Lysine biosynthesis, succinyl-DAP pathway, aspartate => lysine (module M00016, complete in this genome)
1) L-Aspartate <=> 4-Phospho-L-aspartate. ATP + L-Aspartate <=> ADP + 4-Phospho-L-aspartate (R00480, EC 2.7.2.4). Catalysed by aspartate kinase: lysC (RHO14_10440); bifunctional aspartokinase / homoserine dehydrogenase 1: thrA (RHO14_12205).
2) 4-Phospho-L-aspartate <=> L-Aspartate 4-semialdehyde. L-Aspartate 4-semialdehyde + Orthophosphate + NADP+ <=> 4-Phospho-L-aspartate + NADPH + H+ (R02291, EC 1.2.1.11). Catalysed by aspartate-semialdehyde dehydrogenase: asd (RHO14_00430).
3) L-Aspartate 4-semialdehyde <=> (2S,4S)-4-Hydroxy-2,3,4,5-tetrahydrodipicolinate. L-Aspartate 4-semialdehyde + Pyruvate <=> (2S,4S)-4-Hydroxy-2,3,4,5-tetrahydrodipicolinate + H2O (R10147, EC 4.3.3.7). Catalysed by 4-hydroxy-tetrahydrodipicolinate synthase: dapA (RHO14_05670).
4) (2S,4S)-4-Hydroxy-2,3,4,5-tetrahydrodipicolinate <=> 2,3,4,5-Tetrahydrodipicolinate. 2,3,4,5-Tetrahydrodipicolinate + NAD+ + H2O <=> (2S,4S)-4-Hydroxy-2,3,4,5-tetrahydrodipicolinate + NADH + H+ (R04198, EC 1.17.1.8). Catalysed by 4-hydroxy-tetrahydrodipicolinate reductase: dapB (RHO14_11050). Alternatively: 2,3,4,5-Tetrahydrodipicolinate + NADP+ + H2O <=> (2S,4S)-4-Hydroxy-2,3,4,5-tetrahydrodipicolinate + NADPH + H+ (R04199, EC 1.17.1.8). Catalysed by 4-hydroxy-tetrahydrodipicolinate reductase: dapB.
5) 2,3,4,5-Tetrahydrodipicolinate <=> N-Succinyl-2-L-amino-6-oxoheptanedioate. Succinyl-CoA + 2,3,4,5-Tetrahydrodipicolinate + H2O <=> CoA + N-Succinyl-2-L-amino-6-oxoheptanedioate (R04365, EC 2.3.1.117). Catalysed by 2,3,4,5-tetrahydropyridine-2,6-dicarboxylate N-succinyltransferase: dapD (RHO14_09890).
6) N-Succinyl-2-L-amino-6-oxoheptanedioate <=> N-Succinyl-LL-2,6-diaminoheptanedioate. N-Succinyl-LL-2,6-diaminoheptanedioate + 2-Oxoglutarate <=> N-Succinyl-2-L-amino-6-oxoheptanedioate + L-Glutamate (R04475, EC 2.6.1.17). Catalysed by acetylornithine/N-succinyldiaminopimelate aminotransferase: RHO14_01050.
7) N-Succinyl-LL-2,6-diaminoheptanedioate <=> LL-2,6-Diaminoheptanedioate. N-Succinyl-LL-2,6-diaminoheptanedioate + H2O <=> Succinate + LL-2,6-Diaminoheptanedioate (R02734, EC 3.5.1.18). Catalysed by succinyl-diaminopimelate desuccinylase: dapE (RHO14_04870).
8) LL-2,6-Diaminoheptanedioate <=> meso-2,6-Diaminoheptanedioate (R02735, EC 5.1.1.7). Catalysed by diaminopimelate epimerase: dapF (RHO14_06475).
9) meso-2,6-Diaminoheptanedioate <=> L-Lysine. meso-2,6-Diaminoheptanedioate <=> L-Lysine + CO2 (R00451, EC 4.1.1.20). Catalysed by diaminopimelate decarboxylase: lysA (RHO14_06470).

Heme biosynthesis, plants and bacteria, glutamate => heme (module M00121, complete in this genome)
1) L-Glutamate <=> L-Glutamyl-tRNA(Glu). tRNA(Glu) + L-Glutamate + ATP <=> L-Glutamyl-tRNA(Glu) + Diphosphate + AMP (R05578, EC 6.1.1.17). Catalysed by glutamyl-tRNA synthetase: gltX (RHO14_01200).
2) L-Glutamyl-tRNA(Glu) <=> (S)-4-Amino-5-oxopentanoate. L-Glutamyl-tRNA(Glu) + NADPH + H+ <=> (S)-4-Amino-5-oxopentanoate + tRNA(Glu) + NADP+ (R04109, EC 1.2.1.70). Catalysed by glutamyl-tRNA reductase: hemA (RHO14_08310).
3) (S)-4-Amino-5-oxopentanoate <=> 5-Aminolevulinate. 5-Aminolevulinate <=> (S)-4-Amino-5-oxopentanoate (R02272, EC 5.4.3.8). Catalysed by glutamate-1-semialdehyde 2,1-aminomutase: hemL (RHO14_06750).
4) 5-Aminolevulinate <=> Porphobilinogen. 2 5-Aminolevulinate <=> Porphobilinogen + 2 H2O (R00036, EC 4.2.1.24). Catalysed by porphobilinogen synthase: hemB (RHO14_02940).
5) Porphobilinogen <=> Hydroxymethylbilane. 4 Porphobilinogen + H2O <=> Hydroxymethylbilane + 4 Ammonia (R00084, EC 2.5.1.61). Catalysed by hydroxymethylbilane synthase: hemC (RHO14_09415).
6) Hydroxymethylbilane <=> Uroporphyrinogen III. Hydroxymethylbilane <=> Uroporphyrinogen III + H2O (R03165, EC 4.2.1.75). Catalysed by uroporphyrinogen-III synthase: RHO14_09420.
De Novo Triacylglycerol Biosynthesis TG(20:3(8Z,11Z,14Z)/16:0/20:3(8Z,11Z,14Z)) (SMP0034979, PW035881)

Organism: Homo sapiens
Category: Metabolic

Summary
A triglyceride (TG, triacylglycerol, TAG, or triacylglyceride) is an ester derived from glycerol and three fatty acids. Triglycerides are the main constituents of body fat in humans and other animals, as well as vegetable fat. They are also present in the blood to enable the bidirectional transference of adipose fat and blood glucose from the liver, and are a major component of human skin oils. (Wikipedia) De novo biosynthesis of triglycerides is also known as the phosphatidic acid pathway, and it is mainly associated with the liver and adipose tissue. All membrane-localized enzymes are coloured dark green in the image. First, dihydroxyacetone phosphate (or glycerone phosphate) from glycolysis is used by the cytosolic enzyme glycerol-3-phosphate dehydrogenase [NAD(+)] to synthesize sn-glycerol 3-phosphate. Second, the mitochondrial outer membrane enzyme glycerol-3-phosphate acyltransferase esterifies an acyl-group to the sn-1 position of sn-glycerol 3-phosphate to form 1-acyl-sn-glycerol 3-phosphate (lysophosphatidic acid or LPA). The next three steps are localized to the endoplasmic reticulum membrane. The enzyme 1-acyl-sn-glycerol-3-phosphate acyltransferase converts LPA into phosphatidic acid (1,2-diacyl-sn-glycerol 3-phosphate) by esterifying an acyl-group to the sn-2 position of the glycerol backbone. Next, magnesium-dependent phosphatidate phosphatase catalyzes the conversion of phosphatidic acid into diacylglycerol. Last, the enzyme diacylglycerol O-acyltransferase synthesizes triacylglycerol from diacylglycerol and a fatty acyl-CoA.

Proteins
Glycerol-3-phosphate acyltransferase 1, mitochondrial (GPAM, Q9HCL2); Glycerol-3-phosphate dehydrogenase [NAD(+)], cytoplasmic (GPD1, P21695); 1-acyl-sn-glycerol-3-phosphate acyltransferase alpha (AGPAT1, Q99943); Diacylglycerol O-acyltransferase 1 (DGAT1, O75907); Phosphatidate phosphatase LPIN1 (LPIN1, Q14693)

Metabolites
Coenzyme A; DG(20:3(8Z,11Z,14Z)/16:0/0:0); Dihomo-gamma-Linolenoyl-CoA; Dihydroxyacetone phosphate; Glycerol 3-phosphate; Hydrogen Ion; LPA(20:3(8Z,11Z,14Z)/0:0); NAD; NADH; PA(20:3(8Z,11Z,14Z)/16:0); Palmityl-CoA; Phosphate; TG(20:3(8Z,11Z,14Z)/16:0/20:3(8Z,11Z,14Z)); Water

Reactions
1. NADH + Dihydroxyacetone phosphate + Hydrogen Ion => NAD + Glycerol 3-phosphate; enzyme: Glycerol-3-phosphate dehydrogenase [NAD(+)], cytoplasmic (GPD1)
2. Dihomo-gamma-Linolenoyl-CoA + Glycerol 3-phosphate => Coenzyme A + LPA(20:3(8Z,11Z,14Z)/0:0); enzyme: Glycerol-3-phosphate acyltransferase 1, mitochondrial (GPAM)
3. Palmityl-CoA + LPA(20:3(8Z,11Z,14Z)/0:0) => Coenzyme A + PA(20:3(8Z,11Z,14Z)/16:0); enzyme: 1-acyl-sn-glycerol-3-phosphate acyltransferase alpha (AGPAT1)
4. Water + PA(20:3(8Z,11Z,14Z)/16:0) => Phosphate + DG(20:3(8Z,11Z,14Z)/16:0/0:0); enzyme: Phosphatidate phosphatase LPIN1 (LPIN1)
5. Dihomo-gamma-Linolenoyl-CoA + DG(20:3(8Z,11Z,14Z)/16:0/0:0) => Coenzyme A + TG(20:3(8Z,11Z,14Z)/16:0/20:3(8Z,11Z,14Z)); enzyme: Diacylglycerol O-acyltransferase 1 (DGAT1)

Linked pathways
Glycolysis via Dihydroxyacetone phosphate

References
PMID 18238778, PMID 21873652, PMID 16214399, PMID 8944226, PMID 24549054, PMID 7772607, PMID 14702039, PMID 17974005
- keto-phenylpyruvate + L-tryptophan → indole-3-pyruvate + L-phenylalanine in the cytoplasm. tryptophan transaminase (EC 2.6.1.57, 2.6.1.7), encoded by KQC43439.1. Reaction included by getModelFromHomology
- H+ + indole-3-pyruvate → CO2 + indol-3-ylacetaldehyde in the cytoplasm. indole-3-pyruvate decarboxylase (EC 4.1.1.-, 4.1.1.1, 4.1.1.43, 4.1.1.74), encoded by KQC42168.1 or KQC42254.1 or KQC43802.1 or KQC45031.1. Reaction included by getModelFromHomology
- H+ + indol-3-ylacetaldehyde + NADH → NAD + tryptophol in the cytoplasm. aldehyde dehydrogenase (tryptophol, NAD) (EC 1.1.1.-, 1.1.1.1, 1.1.1.284), encoded by KQC41216.1 or KQC41839.1 or KQC42048.1 or KQC45115.1 or KQC45551.1. Reaction included by getModelFromHomology
- glyoxylate + L-alanine → L-glycine + pyruvate in the cytoplasm. alanine glyoxylate aminotransferase (EC 2.6.1.44), encoded by KQC44185.1. Reaction included by getModelFromHomology
- L-serine + THF ⇌ 5,10-methylenetetrahydrofolate + H2O + L-glycine in the cytoplasm. glycine hydroxymethyltransferase (EC 2.1.2.1), encoded by KQC42182.1 or KQC45660.1. Reaction included by getModelFromHomology
- 5-phosphoribosylamine + ATP + L-glycine → 5-phospho-ribosyl-glycineamide + ADP + H+ + phosphate in the cytoplasm. phosphoribosylglycinamidine synthetase (EC 6.3.3.1, 6.3.4.13), encoded by KQC44079.1. Reaction included by getModelFromHomology
- 10-formyl-THF + 5-phospho-ribosyl-glycineamide → 5'-phosphoribosyl-N-formylglycineamide + H+ + THF in the cytoplasm. glycinamide ribotide transformylase (EC 2.1.2.2), encoded by KQC44593.1. Reaction included by getModelFromHomology
- 5'-phosphoribosyl-N-formylglycineamide + ATP + H2O + L-glutamine → 5'-phosphoribosyl-N-formylglycineamidine + ADP + H+ + L-glutamate + phosphate in the cytoplasm. 5'-phosphoribosylformyl glycinamidine synthetase (EC 6.3.5.3), encoded by KQC43824.1. Reaction included by getModelFromHomology
- 5'-phosphoribosyl-N-formylglycineamidine + ATP → 5'-phosphoribosyl-5-aminoimidazole + ADP + 2 H+ + phosphate in the cytoplasm. phopshoribosylaminoimidazole synthetase (EC 6.3.3.1, 6.3.4.13), encoded by KQC44079.1. Reaction included by getModelFromHomology
- 3-phospho-hydroxypyruvate + L-glutamate → 2-oxoglutarate + 3-phospho-serine in the cytoplasm. phosphoserine transaminase (EC 2.6.1.52), encoded by KQC40978.1. Reaction included by getModelFromHomology
- 2-oxoglutarate + erythro-4-hydroxy-L-glutamic acid → 4-hydroxy-2-oxoglutarate + L-glutamate in the cytoplasm. L-erythro-4-hydroxyglutamate:2-oxoglutarate aminotransferase (EC 2.6.1.1), encoded by KQC42154.1 or KQC42727.1. Reaction included by getModelFromHomology
- H+ + L-allysine + L-glutamate + NADPH → H2O + L-saccharopine + NADP(+) in the cytoplasm. saccharopine dehydrogenase (NADP, L-glutamate forming) (EC 1.5.1.10), encoded by KQC41304.1. Reaction included by getModelFromHomology
- H2O + L-saccharopine + NAD → 2-oxoglutarate + H+ + L-lysine + NADH in the cytoplasm. saccharopine dehydrogenase (NAD, L-lysine forming) (EC 1.5.1.7), encoded by KQC43177.1. Reaction included by getModelFromHomology
- 2-oxoglutarate + ornithine → L-glutamate + L-glutamic 5-semialdehyde in the cytoplasm. ornithine transaminase (EC 2.6.1.13), encoded by KQC42505.1. Reaction included by getModelFromHomology
- 2-oxoglutarate + L-valine ⇌ 3-methyl-2-oxobutanoate + L-glutamate in the cytoplasm. valine transaminase (EC 2.6.1.42), encoded by KQC42840.1 or KQC43370.1. Reaction included by getModelFromHomology
- 3-methyl-2-oxobutanoate + H+ → CO2 + isobutyraldehyde in the cytoplasm. 3-methyl-2-oxobutanoate decarboxylase (EC 4.1.1.-, 4.1.1.1, 4.1.1.43, 4.1.1.74), encoded by KQC42168.1 or KQC42254.1 or KQC43802.1 or KQC45031.1. Reaction included by getModelFromHomology
- H+ + isobutyraldehyde + NADH → isobutanol + NAD in the cytoplasm. aldehyde dehydrogenase (isobutyl alcohol, NAD) (EC 1.1.1.-, 1.1.1.1, 1.1.1.284), encoded by KQC41216.1 or KQC41839.1 or KQC42048.1 or KQC45115.1 or KQC45551.1. Reaction included by getModelFromHomology
- H+ + isobutyraldehyde + NADPH → isobutanol + NADP(+) in the cytoplasm. aldehyde dehydrogenase (isobutyl alcohol, NADP) (EC 1.1.1.2), encoded by KQC42065.1 or KQC45188.1. Reaction included by getModelFromHomology
- 2-oxoglutarate + L-tryptophan → indole-3-pyruvate + L-glutamate in the cytoplasm. tryptophan transaminase (EC 2.6.1.39, 2.6.1.57), encoded by KQC44052.1. Reaction included by getModelFromHomology
- 3-phospho-serine + H2O → L-serine + phosphate in the cytoplasm. phosphoserine phosphatase (L-serine) (EC 3.1.3.3), encoded by KQC43693.1. Reaction included by getModelFromHomology
- L-homocysteine + L-serine → H2O + L-cystathionine in the cytoplasm. cystathionine beta-synthase (EC 4.2.1.22), encoded by KQC43740.1 or KQC43868.1. Reaction included by getModelFromHomology
- H2O + L-cystathionine → 2-oxobutanoate + ammonium + L-cysteine in the cytoplasm. cystathionine g-lyase (EC 4.4.1.1), encoded by KQC45748.1. Reaction included by getModelFromHomology
- L-cysteine + O-acetyl-L-homoserine → acetate + H+ + L-cystathionine in the cytoplasm. cystathionine gamma-synthase (EC 2.5.1.48), encoded by KQC41692.1 or KQC42079.1 or KQC42858.1. Reaction included by getModelFromHomology
- L-cysteine + O-succinyl-L-homoserine ⇌ H+ + L-cystathionine + succinate in the cytoplasm. O-succinylhomoserine lyase (L-cysteine) (EC 4.4.1.1), encoded by KQC41692.1 or KQC42079.1 or KQC42858.1 or KQC45748.1. Reaction included by getModelFromHomology
- L-serine → ammonium + pyruvate in the cytoplasm. L-serine deaminase (EC 4.3.1.17, 4.3.1.19), encoded by KQC43360.1 or KQC45318.1. Reaction included by getModelFromHomology
- H+ + pyruvate → acetaldehyde + CO2 in the cytoplasm. pyruvate decarboxylase (EC 4.1.1.-, 4.1.1.1, 4.1.1.43, 4.1.1.74), encoded by KQC42168.1 or KQC42254.1 or KQC43802.1 or KQC45031.1. Reaction included by getModelFromHomology
- 2 acetaldehyde → (R)-acetoin in the cytoplasm. acetaldehyde condensation (EC 4.1.1.-, 4.1.1.1, 4.1.1.43, 4.1.1.74), encoded by KQC42168.1 or KQC42254.1 or KQC43802.1 or KQC45031.1. Reaction included by getModelFromHomology
- acetaldehyde + H+ + pyruvate → (R)-acetoin + CO2 in the cytoplasm. pyruvate decarboxylase (acetoin-forming) (EC 4.1.1.-, 4.1.1.1, 4.1.1.43, 4.1.1.74), encoded by KQC42168.1 or KQC42254.1 or KQC43802.1 or KQC45031.1. Reaction included by getModelFromHomology
- acetaldehyde + H+ + NADH → ethanol + NAD in the cytoplasm. alcohol dehydrogenase, (acetaldehyde to ethanol) (EC 1.1.1.1), encoded by KQC41216.1 or KQC41839.1 or KQC42048.1 or KQC45551.1. Reaction included by getModelFromHomology
- ethanol + NAD → acetaldehyde + H+ + NADH in the cytoplasm. alcohol dehydrogenase (ethanol to acetaldehyde) (EC 1.1.1.1), encoded by KQC41216.1 or KQC41839.1 or KQC42048.1 or KQC45551.1. Reaction included by getModelFromHomology
- 3-(4-hydroxyphenyl)pyruvate + L-alanine ⇌ L-tyrosine + pyruvate in the cytoplasm. tyrosine transaminase (EC 2.6.1.57, 2.6.1.7), encoded by KQC43439.1. Reaction included by getModelFromHomology
- 10-formyl-THF + AICAR ⇌ phosphoribosyl-formamido-carboxamide + THF in the cytoplasm. phosphoribosylaminoimidazolecarboxamide formyltransferase (EC 2.1.2.3, 3.5.4.10), encoded by KQC41874.1 or KQC42155.1. Reaction included by getModelFromHomology
- phosphoribosyl-formamido-carboxamide ⇌ H2O + IMP in the cytoplasm. inosine monophosphate cyclohydrolase (EC 2.1.2.3, 3.5.4.10), encoded by KQC41874.1 or KQC42155.1. Reaction included by getModelFromHomology
- (S)-malate + NAD ⇌ H+ + NADH + oxaloacetate in the cytoplasm. malate dehydrogenase, cytoplasmic (EC 1.1.1.37), encoded by KQC41252.1 or KQC42707.1 or KQC45029.1. Reaction included by getModelFromHomology
- ATP + oxaloacetate → ADP + CO2 + phosphoenolpyruvate in the cytoplasm. phosphoenolpyruvate carboxykinase (EC 4.1.1.49), encoded by KQC42537.1. Reaction included by getModelFromHomology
——————————
→ **WORK TO COMPLETE**
The lines to return are those in the records above that hold the word "module".

→ **EXPECTED ANSWER**
Lysine biosynthesis, succinyl-DAP pathway, aspartate => lysine (module M00016, complete in this genome)
Heme biosynthesis, plants and bacteria, glutamate => heme (module M00121, complete in this genome)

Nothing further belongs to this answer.